Gather Employee Preferences
When creating your work schedules, you should do your best to honor employee requests. If you have an employee who needs a specific day off for valid reasons, scheduling that employee for that shift won’t do much for morale. However, there’s a line that employees can cross when requesting days off. You may have an employee who needs every weekend off when it was clearly stipulated that weekend work would be required during the interview. Create a way to easily manage and track employee preferences without locking yourself into accommodating every single one.

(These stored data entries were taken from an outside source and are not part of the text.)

Maturity Onset Diabetes of the Young (MODY)
Homo sapiens, Enrichr library Elsevier Pathway Collection

Set type: genes taking part in a curated pathway
Resource: http://www.transgene.ru/disease-pathways/

Genes (9):
HNF4A, PAX4, PDX1, NEUROD1, HNF1B, INS, GCK, HNF1A, KLF11
Pathway: Metiamide Action Pathway
Species: Mus musculus
Database: PathWhiz, Enrichment Map gene sets
Identifier: PW000712
Note: members projected from human orthologs

Genes (9):
Atp4a Atp4b Ca1 Cckbr Chrm3 Gast Hrh2 Sst Sstr4
PD226864
Homo sapiens, Probes & Drugs

Targets (8):
- RORC (RAR related orphan receptor C): biochemical pActivity 5.0
- ALDH1A1 (aldehyde dehydrogenase 1 family member A1): biochemical pActivity 4.65
- KDM4E (lysine demethylase 4E): biochemical pActivity 4.55
- HSD17B10 (hydroxysteroid 17-beta dehydrogenase 10): biochemical pActivity 5.5
- LMNA (lamin A/C): biochemical pActivity 5.0
- MAPT (microtubule associated protein tau): biochemical pActivity 5.05
- CASP7 (caspase 7): biochemical pActivity 4.7
- CASP1 (caspase 1): biochemical pActivity 4.8
Organism: Homo sapiens
Source: miEAA, GO Annotations indirect mature

microRNAs (88):
- hsa-miR-6515-3p
- hsa-miR-130b-5p
- hsa-miR-4270
- hsa-miR-1908-5p
- hsa-miR-335-3p
- hsa-miR-3918
- hsa-miR-6879-5p
- hsa-miR-32-5p
- hsa-miR-5088-5p
- hsa-miR-1296-5p
- hsa-miR-7109-3p
- hsa-miR-4753-3p
- hsa-miR-4767
- hsa-miR-340-5p
- hsa-miR-4705
- hsa-miR-6735-5p
- hsa-miR-24-3p
- hsa-miR-920
- hsa-miR-25-3p
- hsa-let-7b-5p
- hsa-miR-548ah-5p
- hsa-miR-3127-5p
- hsa-miR-6895-5p
- hsa-miR-6754-5p
- hsa-miR-670-3p
- hsa-miR-4632-5p
- hsa-miR-484
- hsa-miR-6819-3p
- hsa-miR-6821-3p
- hsa-miR-6134
- hsa-miR-564
- hsa-miR-615-5p
- hsa-miR-31-3p
- hsa-miR-218-5p
- hsa-miR-4284
- hsa-miR-105-3p
- hsa-miR-93-5p
- hsa-miR-1238-3p
- hsa-miR-4436b-3p
- hsa-let-7e-5p
- hsa-miR-1250-3p
- hsa-miR-193b-3p
- hsa-miR-7704
- hsa-miR-6820-3p
- hsa-miR-6077
- hsa-miR-2909
- hsa-miR-3148
- hsa-miR-92b-3p
- hsa-miR-4497
- hsa-miR-96-5p
- hsa-miR-6877-3p
- hsa-miR-3164
- hsa-miR-579-3p
- hsa-miR-1207-5p
- hsa-miR-7160-3p
- hsa-miR-1251-3p
- hsa-miR-4512
- hsa-miR-6781-5p
- hsa-miR-877-3p
- hsa-miR-664b-3p
- hsa-miR-423-3p
- hsa-miR-4763-3p
- hsa-miR-92a-3p
- hsa-miR-21-5p
- hsa-miR-5591-5p
- hsa-miR-7977
- hsa-miR-6787-5p
- hsa-miR-7843-5p
- hsa-miR-663a
- hsa-miR-324-5p
- hsa-miR-92a-2-5p
- hsa-miR-6721-5p
- hsa-miR-6726-5p
- hsa-miR-3158-3p
- hsa-miR-3609
- hsa-miR-6742-5p
- hsa-miR-5696
- hsa-miR-4446-3p
- hsa-miR-9500
- hsa-miR-192-5p
- hsa-miR-215-5p
- hsa-miR-6820-5p
- hsa-miR-378a-5p
- hsa-miR-361-5p
- hsa-miR-526b-5p
- hsa-miR-4300
- hsa-miR-324-3p
- hsa-miR-4441

microRNA set: maintenance of synapse structure (GO:0099558)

Ask Your Employees to Help
One popular technique used by managers everywhere is to turn the schedule over to employees and let them do the work themselves. Choose a scheduling tool that lets you give multiple employees rights to add themselves to the schedule and edit as necessary. At some point you’ll need to lock the schedule in to avoid last-minute changes, but you could at least use this collaboration effort to get a rough draft of the schedule made up each week. Make it clear to your employees that you can’t guarantee they’ll get the shifts they choose in the end, getting them to get them to start the schedule will take some of the work off of you while also giving them a larger voice in business operations.
Have a Plan B
What happens when an employee calls in sick or quits without notice? Can your business absorb the extra work this creates? If your location relies on every scheduled employee to answer phones or wait on customers, you’ll suffer when the unexpected inevitably happens. Make sure you have enough employees on hand to fill in for those absences. Otherwise, sudden employee absences can leave your business ill equipped to handle your day’s workflow, leading to customer dissatisfaction and possible long-term reputation damage.
Scheduling can be a time-consuming, thankless process. Through the use of the latest tools, however, you’ll be able to make your employees happy while also freeing up more of your own time.